Find the lines in the records below that contain "pgsA", and report each of them.

─── RECORDS

13. stearyl-ACP[acyl-carrier-protein] transferase, EC 2.3.1.180
   Coenzyme A + Octadecanoyl-ACP (n-C18:0ACP) <=> acyl carrier protein + Stearoyl-CoA (n-C18:0CoA)  (cytosol)
   Genes: SX4_RS17115 or WP_000032629.1
   MetaNetX MNXR53368

14. tetradecanoyl-ACP[acyl-carrier-protein] transferase, EC 2.3.1.180
   Coenzyme A + Myristoyl-ACP (n-C14:0ACP) <=> acyl carrier protein + Tetradecanoyl-CoA (n-C14:0CoA)  (cytosol)
   Genes: SX4_RS17115 or WP_000032629.1
   MetaNetX MNXR53366

15. myristoyl-1-acylglycerol-3-phosphate O-acyltransferase, EC 2.3.1.51
   1-tetradecanoyl-sn-glycerol 3-phosphate + Tetradecanoyl-CoA (n-C14:0CoA) => Coenzyme A + 1,2-ditetradecanoyl-sn-glycerol 3-phosphate  (cytosol)
   Genes: SX4_RS17480 or SX4_RS17385 or SX4_RS06840 or DYA86_RS08855 [WP_000561034.1] or WP_001140148.1
   MetaNetX MNXR94333

16. CDP-diacylglycerol synthetase (n-C14:0), EC 2.7.7.41
   CTP + proton + 1,2-ditetradecanoyl-sn-glycerol 3-phosphate => CDP-1,2-ditetradecanoylglycerol + Diphosphate  (cytosol)
   Genes: SX4_RS15940 or DYA86_RS05960 [WP_000932186.1] or SX4_RS17485
   MetaNetX MNXR82152

17. Phosphatidylglycerol synthase (n-C14:0), EC 2.7.8.5
   CDP-1,2-ditetradecanoylglycerol + Glycerol 3-phosphate => CMP + proton + Phosphatidylglycerophosphate (ditetradecanoyl, n-C14:0)  (cytosol)
   Genes: pgsA [WP_001211973.1] or SX4_RS14220 or WP_000426181.1 or SX4_RS17490
   MetaNetX MNXR69693

18. phosphatidylglycerol phosphate phosphatase (n-C14:0), EC 3.1.3.27
   Water + Phosphatidylglycerophosphate (ditetradecanoyl, n-C14:0) => Phosphatidylglycerol (ditetradecanoyl, n-C14:0) + hydrogenphosphate  (cytosol)
   Genes: (SX4_RS15895 or WP_001283257.1) or SX4_RS10285
   MetaNetX MNXR94243

19. myristoyl-cardiolipin synthase, EC 2.7.8.-
   2 Phosphatidylglycerol (ditetradecanoyl, n-C14:0) <=> cardiolipin (tetratetradecanoyl, n-C14:0) + Glycerol  (cytosol)
   Genes: SX4_RS03400
   MetaNetX MNXR94338

20. palmitoyl-cardiolipin synthase, EC 2.7.8.-
   2 Phosphatidylglycerol (dihexadecanoyl, n-C16:0) <=> cardiolipin (tetrahexadecanoyl, n-C16:0) + Glycerol  (cytosol)
   Genes: SX4_RS03400
   MetaNetX MNXR80553

21. stearoyl-cardiolipin synthase, EC 2.7.8.-
   2 Phosphatidylglycerol (dioctadecanoyl, n-C18:0) <=> cardiolipin (tetraoctadecanoyl, n-C18:0) + Glycerol  (cytosol)
   Genes: SX4_RS03400
   MetaNetX MNXR80555

22. anteisopentadecanoyl-cardiolipin synthase, EC 2.7.8.-
   2 Phosphatidylglycerol (12-methyl-tetradecanoyl, anteiso-C15) <=> cardiolipin (12-methyl-tetradecanoyl, anteiso-C15) + Glycerol  (cytosol)
   Genes: SX4_RS03400
   MetaNetX MNXR80560

23. anteisoheptadecanoyl-cardiolipin synthase, EC 2.7.8.-
   2 Phosphatidylglycerol (14-methyl-hexadecanoyl, anteiso-C17) <=> cardiolipin (14-methyl-hexadecanoyl, anteiso-C17) + Glycerol  (cytosol)
   Genes: SX4_RS03400
   MetaNetX MNXR80557

24. isotetradecanoyl-cardiolipin synthase, EC 2.7.8.-
   2 Phosphatidylglycerol (12-methyltridecanoyl, iso-C14) <=> cardiolipin (12-methyl-tridecanoyl, iso-C14) + Glycerol  (cytosol)
   Genes: SX4_RS03400
   MetaNetX MNXR80558

25. isopentadecanoyl-cardiolipin synthase, EC 2.7.8.-
   2 Phosphatidylglycerol (13-methyltetradecanoyl, iso-C15) <=> cardiolipin (13-methyl-tetradecanoyl, iso-C15) + Glycerol  (cytosol)
   Genes: SX4_RS03400
   MetaNetX MNXR80559

26. isohexadecanoyl-cardiolipin synthase, EC 2.7.8.-
   2 Phosphatidylglycerol (14-methylpentadecanoyl, iso-C16) <=> cardiolipin (14-methyl-pentadecanoyl, iso-C16) + Glycerol  (cytosol)
   Genes: SX4_RS03400
   MetaNetX MNXR80561

27. isoheptadecanoyl-cardiolipin synthase, EC 2.7.8.-
   2 Phosphatidylglycerol (15-methyl-hexadecanoyl, iso-C17) <=> cardiolipin (15-methyl-hexadecanoyl, iso-C17) + Glycerol  (cytosol)
   Genes: SX4_RS03400
   MetaNetX MNXR80556

28. Glycerol Kinase, EC 2.7.1.30
   ATP + Glycerol => ADP + Glycerol 3-phosphate + proton  (cytosol)
   Genes: WP_000139390.1 or SX4_RS08415
   Rhea 21647; KEGG R00847; MetaNetX MNXR100348

29. glycerol-3-phosphate acyltransferase (C12:0), EC 2.3.1.15
   Dodecanoyl-ACP (n-C12:0ACP) + Glycerol 3-phosphate => 1-acyl-sn-glycerol 3-phosphate(2-) + acyl carrier protein  (cytosol)
   Genes: (plsY [WP_000188016.1] or SX4_RS01790) or (SX4_RS17105 and SX4_RS06715)
   MetaNetX MNXR55513

30. 1-tetradecanoyl-sn-glycerol 3-phosphate O-acyltransferase (n-C12:0), EC 2.3.1.51
   1-acyl-sn-glycerol 3-phosphate(2-) + Dodecanoyl-ACP (n-C12:0ACP) => acyl carrier protein + 1,2-didodecanoyl-sn-glycerol 3-phosphate  (cytosol)
   Genes: SX4_RS06840 or DYA86_RS08855 [WP_000561034.1] or WP_001140148.1 or SX4_RS17385 or SX4_RS17480
   MetaNetX MNXR68311

31. CDP-diacylglycerol synthetase (n-C12:0), EC 2.7.7.41
   CTP + proton + 1,2-didodecanoyl-sn-glycerol 3-phosphate => CDP-1,2-didodecanoylglycerol + Diphosphate  (cytosol)
   Genes: SX4_RS17485 or DYA86_RS05960 [WP_000932186.1] or SX4_RS15940
   MetaNetX MNXR68647

32. Phosphatidylglycerol synthase (n-C12:0), EC 2.7.8.5
   CDP-1,2-didodecanoylglycerol + Glycerol 3-phosphate => CMP + proton + Phosphatidylglycerophosphate (didodecanoyl, n-C12:0)  (cytosol)
   Genes: SX4_RS17490 or pgsA [WP_001211973.1] or WP_000426181.1 or SX4_RS14220
   MetaNetX MNXR69692

33. phosphatidylglycerol phosphate phosphatase (n-C14:0), EC 3.1.3.27
   Water + Phosphatidylglycerophosphate (didodecanoyl, n-C12:0) => Phosphatidylglycerol (didodecanoyl, n-C12:0) + hydrogenphosphate  (cytosol)
   Genes: (SX4_RS15895 or WP_001283257.1) or SX4_RS10285
   MetaNetX MNXR69680

34. Phosphatidylserine syntase (n-C12:0), EC 2.7.8.8
   CDP-1,2-didodecanoylglycerol + L-serine => CMP + proton + phosphatidylserine (didodecanoyl, n-C12:0)  (cytosol)
   Genes: SX4_RS00110
   MetaNetX MNXR69812

35. Phosphatidylserine decarboxylase (n-C12:0), EC 4.1.1.65
   proton + phosphatidylserine (didodecanoyl, n-C12:0) => Carbon dioxide + phosphatidylethanolamine (didodecanoyl, n-C12:0)  (cytosol)
   Genes: SX4_RS00705 or asd [WP_000357927.1]
   MetaNetX MNXR84034

36. Lysophospholipase L1 (2-acylglycerophosphotidate, n-C12:0), EC 3.1.1.5
   1-acyl-sn-glycerol 3-phosphate(2-) + Water => laurate + Glycerol 3-phosphate + proton  (cytosol)
   Genes: SX4_RS01630 or WP_001067674.1
   MetaNetX MNXR3269

37. glycerol-3-phosphate acyltransferase (C14:0), EC 2.3.1.15
   Glycerol 3-phosphate + Myristoyl-ACP (n-C14:0ACP) => 1-tetradecanoyl-sn-glycerol 3-phosphate + acyl carrier protein  (cytosol)
   Genes: (plsY [WP_000188016.1] or SX4_RS01790) or (SX4_RS06715 and SX4_RS17105)
   MetaNetX MNXR69065

38. 1-tetradecanoyl-sn-glycerol 3-phosphate O-acyltransferase (n-C14:0), EC 2.3.1.51
   1-tetradecanoyl-sn-glycerol 3-phosphate + Myristoyl-ACP (n-C14:0ACP) => acyl carrier protein + 1,2-ditetradecanoyl-sn-glycerol 3-phosphate  (cytosol)
   Genes: WP_001140148.1 or SX4_RS06840 or DYA86_RS08855 [WP_000561034.1] or SX4_RS17385 or SX4_RS17480
   MetaNetX MNXR81582

39. Lysophospholipase L1 (2-acylglycerophosphotidate, n-C14:0), EC 3.1.1.5
   1-tetradecanoyl-sn-glycerol 3-phosphate + Water => Glycerol 3-phosphate + proton + tetradecanoate (n-C14:0)  (cytosol)
   Genes: SX4_RS01630 or WP_001067674.1
   MetaNetX MNXR3270

40. glycerol-3-phosphate acyltransferase (C14:1), EC 2.3.1.15
   Glycerol 3-phosphate + cis-tetradec-7-enoyl-[acyl-carrier protein] (n-C14:1) => 1-tetradec-7-enoyl-sn-glycerol 3-phosphate + acyl carrier protein  (cytosol)
   Genes: (SX4_RS01790 or plsY [WP_000188016.1]) or (SX4_RS17105 and SX4_RS06715)
   MetaNetX MNXR69066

──────

• EXERCISE RESPONSE:
   Genes: pgsA [WP_001211973.1] or SX4_RS14220 or WP_000426181.1 or SX4_RS17490
   Genes: SX4_RS17490 or pgsA [WP_001211973.1] or WP_000426181.1 or SX4_RS14220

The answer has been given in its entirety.